The task:
Only one stretch of the listing below is wanted. Begin at the line that has "2. 3-Hydroxy-OPC6-CoA:NAD+ Oxidoreductase", stop after the line that has "3-Hydroxy-OPC8-CoA + NAD+", and repeat every line in between exactly.

Given data:
AGORA2 Escherichia coli 99 1781: Fatty acid biosynthesis
Organism: Escherichia coli 99 1781
3 reactions and 2 genes.

1. 3-Hydroxy-OPC4-CoA :NAD+ Oxidoreductase
   3-Hydroxy-OPC4-CoA + NAD+ ⇌ 3-Oxo-OPC4-CoA + H+ + NADH  (cytosol)
   Genes: BC65_RS02140 or BC65_RS09595

2. 3-Hydroxy-OPC6-CoA:NAD+ Oxidoreductase
   3-Hydroxy-OPC6-CoA + NAD+ ⇌ 3-Oxo-OPC6-CoA + H+ + NADH  (cytosol)
   Genes: BC65_RS09595 or BC65_RS02140

3. 3-Hydroxy-OPC8-CoA:NAD+ Oxidoreductase
   3-Hydroxy-OPC8-CoA + NAD+ ⇌ 3-Oxo-OPC8-CoA + H+ + NADH  (cytosol)
   Genes: BC65_RS02140 or BC65_RS09595

Genes: BC65_RS02140, BC65_RS09595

Task answer:
2. 3-Hydroxy-OPC6-CoA:NAD+ Oxidoreductase
   3-Hydroxy-OPC6-CoA + NAD+ ⇌ 3-Oxo-OPC6-CoA + H+ + NADH  (cytosol)
   Genes: BC65_RS09595 or BC65_RS02140

3. 3-Hydroxy-OPC8-CoA:NAD+ Oxidoreductase
   3-Hydroxy-OPC8-CoA + NAD+ ⇌ 3-Oxo-OPC8-CoA + H+ + NADH  (cytosol)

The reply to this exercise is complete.